What this task involves: When the line with "Genes: 1053192.3.3391_2.peg or" appears below, start repeating lines exactly, and keep going through the line with "10. Oxygen Independent"; add nothing outside that span.

Dataset:
AGORA2 Bacillus cereus BAG6O 1: Vitamin B12 metabolism
Organism: Bacillus cereus BAG6O 1
12 reactions and 10 genes.

1. Cobinamide adenyltransferase (CBIAT), EC 2.5.1.17
   ATP + Cobinamide + H+ <=> Adenosyl cobinamide + triphosphate(5-)  (cytosol)

2. Adenosyl cobinamide kinase (ADOCBIK), EC 2.7.1.156
   Adenosyl cobinamide + ATP => Adenosyl cobinamide phosphate + ADP + H+  (cytosol)

3. Adenosyl cobinamide phosphate guanyltransferase (ACBIPGT), EC 2.7.1.156
   Adenosyl cobinamide phosphate + GTP + H+ => Adenosine-GDP-cobinamide + Diphosphate  (cytosol)

4. Adenosylcobalamin 5-phosphate synthase (ADOCBLS), EC 3.1.3.73
   Adenosine-GDP-cobinamide + N1-(alpha-D-ribosyl)-5,6-dimethylbenzimidazole => Adenosylcobalamin + GMP + H+  (cytosol)

5. precorrin-5 C1-methyltransferase (CPC5MT), EC 2.1.1.-
   S-Adenosyl-L-methionine + cobalt-precorrin 5 + H2O => Acetaldehyde + S-Adenosyl-L-homocysteine + cobalt-precorrin 6 + H+  (cytosol)
   Genes: WP_000428841.1 or IEK_RS20995

6. S adenosyl L methionine precorrin 1 C methyltransferase (P1CM)
   S-Adenosyl-L-methionine + Precorrin 1 <=> S-Adenosyl-L-homocysteine + dihydrosirohydrochlorin  (cytosol)
   Genes: IEK_RS19870 or IEK_RS16655

7. S adenosyl L methionine uroporphyrinogen III C methyltransferase (UPP3MT3)
   S-Adenosyl-L-methionine + Uroporphyrinogen III <=> S-Adenosyl-L-homocysteine + H+ + Precorrin 1  (cytosol)
   Genes: IEK_RS16655 or IEK_RS19870

8. sirohydrochlorin dehydrogenase (NAD) (SHCHD2), EC 1.3.1.76, 2.1.1.107
   dihydrosirohydrochlorin + NAD+ => H+ + NADH + sirohydrochlorin  (cytosol)
   Genes: 1053192.3.3391_2.peg or 1053192.3.3393_1.peg or 1053192.3.4054_1.peg or 1053192.3.4056_2.peg

9. sirohydrochlorin ferrochelatase (SHCHF), EC 2.1.1.107, 1.3.1.76, 4.99.1.4
   Fe2+ + sirohydrochlorin => 3 H+ + Siroheme  (cytosol)

10. Oxygen Independent coproporphyrinogen-III oxidase (CPPPGO2), EC 1.3.99.22
   2 S-Adenosyl-L-methionine + Coproporphyrinogen III => 2 CO2 + 2 5-Deoxyadenosine + 2 L-methionine + Protoporphyrinogen IX  (cytosol)
   Genes: IEK_RS22410

11. cob(I)yrinic acid a,c-diamide adenosyltransferase (CYRDAAT), EC 2.5.1.17
   ATP + Cob(I)yrinate a,c diamide + H+ => Adenosyl cobyrinate diamide + triphosphate(5-)  (cytosol)
   Genes: 1053192.3.4001_30.peg

12. alpha-ribazole 5-phosphate phosphatase (RZ5PP), EC 3.1.3.-
   N1-(5-Phospho-alpha-D-ribosyl)-5,6-dimethylbenzimidazole + H2O => phosphate + N1-(alpha-D-ribosyl)-5,6-dimethylbenzimidazole  (cytosol)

Solved problem:
   Genes: 1053192.3.3391_2.peg or 1053192.3.3393_1.peg or 1053192.3.4054_1.peg or 1053192.3.4056_2.peg

9. sirohydrochlorin ferrochelatase (SHCHF), EC 2.1.1.107, 1.3.1.76, 4.99.1.4
   Fe2+ + sirohydrochlorin => 3 H+ + Siroheme  (cytosol)

10. Oxygen Independent coproporphyrinogen-III oxidase (CPPPGO2), EC 1.3.99.22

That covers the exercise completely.